Brief:
When transcribing the entries, keep each one exactly as it is.

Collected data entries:
• • • • • • •

# GO0010467 gene expression

Organism: Mus musculus
Source: miEAA, miRWalk GO mature

microRNAs (7):
- mmu-miR-132-3p
- mmu-miR-136-5p
- mmu-miR-146a-5p
- mmu-miR-223-3p
- mmu-miR-297a-5p
- mmu-miR-340-5p
- mmu-miR-9-5p
Toll and Imd signaling pathway
Drosophila melanogaster, FlyEnrichr library KEGG 2019

Set type: genes taking part in a curated pathway

Genes (65):
Ank, Ank2, Atf-2, ben, BomS1, BomS2, BomS3, bsk, cact, casp, CecA1, CecA2, Def, Diap2, Dif, dl, DptA, Dredd, Drs, Dso1, Duox, eff, Fadd, GNBP1, GNBP3,
grass, hep, IKKbeta, imd, Jra, kay, key, lic, Mekk1, modSP, Myd88, nec, p38a, p38b, p38c, PGRP-LB, PGRP-LC, PGRP-LE, PGRP-LF, PGRP-SA, PGRP-SC1a, PGRP-SC1b, PGRP-SC2, PGRP-SD, pirk,
pll, psh, Rel, slmb, SPE, sphinx2, spirit, spz, Tab2, Tak1, Takl1, Takl2, Tl, tub, Uev1A
Gene list: GOBP_NERVE_DEVELOPMENT
Species: Homo sapiens
Database: MSigDB 2026.2.Hs, GO biological process
Description: nerve development
Exact source: GO:0021675

Members (59):
PHOX2A SALL1 EDNRA GABRB2 SEMA3A NPR2 NGF SULF2 CTNNB1 PRKCG NPTX1 HOXA1 NTRK1 SEMA3F PLXNA4 TFAP2A SIX4 SIX1 LPAR1 ERBB3 EGR2 NEUROG1 TIFAB ATOH7 NRP2
NRP1 FBXO45 ACKR3 PLXNA3 SULF1 DAG1 SLC24A4 PLXNA1 PAX2 ISL1 ATP8B1 PHOX2B MAFB CHD7 KCNC1 POU4F1 BDNF TMEM126A VCAM1 NTF3 GABRB3 EDN1 NKX2-2 ECE1 DCANP1
ITGA4 CHRNB2 GABRA5 CNGB1 KCNC2 NTF4 TBX1 KCNA2 DICER1
Gene set: anticodon
Species: Homo sapiens
Database: Harmonizome dataset GeneRIF Biological Term Annotations
Set type: biological term
Association: gene-biological term associations from literature-supported statements describing functions of genes
Measurement: association by literature curation

Genes (11):
ALKBH8, YARS1, GARS1, MT-TM, TRDMT1, MT-TK, MT-TI, FARS2, TRK-TTT3-3, CARS1, MT-TR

• • • • • • •

Answer box:
# GO0010467 gene expression

Organism: Mus musculus
Source: miEAA, miRWalk GO mature

microRNAs (7):
- mmu-miR-132-3p
- mmu-miR-136-5p
- mmu-miR-146a-5p
- mmu-miR-223-3p
- mmu-miR-297a-5p
- mmu-miR-340-5p
- mmu-miR-9-5p
Toll and Imd signaling pathway
Drosophila melanogaster, FlyEnrichr library KEGG 2019

Set type: genes taking part in a curated pathway

Genes (65):
Ank, Ank2, Atf-2, ben, BomS1, BomS2, BomS3, bsk, cact, casp, CecA1, CecA2, Def, Diap2, Dif, dl, DptA, Dredd, Drs, Dso1, Duox, eff, Fadd, GNBP1, GNBP3,
grass, hep, IKKbeta, imd, Jra, kay, key, lic, Mekk1, modSP, Myd88, nec, p38a, p38b, p38c, PGRP-LB, PGRP-LC, PGRP-LE, PGRP-LF, PGRP-SA, PGRP-SC1a, PGRP-SC1b, PGRP-SC2, PGRP-SD, pirk,
pll, psh, Rel, slmb, SPE, sphinx2, spirit, spz, Tab2, Tak1, Takl1, Takl2, Tl, tub, Uev1A
Gene list: GOBP_NERVE_DEVELOPMENT
Species: Homo sapiens
Database: MSigDB 2026.2.Hs, GO biological process
Description: nerve development
Exact source: GO:0021675

Members (59):
PHOX2A SALL1 EDNRA GABRB2 SEMA3A NPR2 NGF SULF2 CTNNB1 PRKCG NPTX1 HOXA1 NTRK1 SEMA3F PLXNA4 TFAP2A SIX4 SIX1 LPAR1 ERBB3 EGR2 NEUROG1 TIFAB ATOH7 NRP2
NRP1 FBXO45 ACKR3 PLXNA3 SULF1 DAG1 SLC24A4 PLXNA1 PAX2 ISL1 ATP8B1 PHOX2B MAFB CHD7 KCNC1 POU4F1 BDNF TMEM126A VCAM1 NTF3 GABRB3 EDN1 NKX2-2 ECE1 DCANP1
ITGA4 CHRNB2 GABRA5 CNGB1 KCNC2 NTF4 TBX1 KCNA2 DICER1
Gene set: anticodon
Species: Homo sapiens
Database: Harmonizome dataset GeneRIF Biological Term Annotations
Set type: biological term
Association: gene-biological term associations from literature-supported statements describing functions of genes
Measurement: association by literature curation

Genes (11):
ALKBH8, YARS1, GARS1, MT-TM, TRDMT1, MT-TK, MT-TI, FARS2, TRK-TTT3-3, CARS1, MT-TR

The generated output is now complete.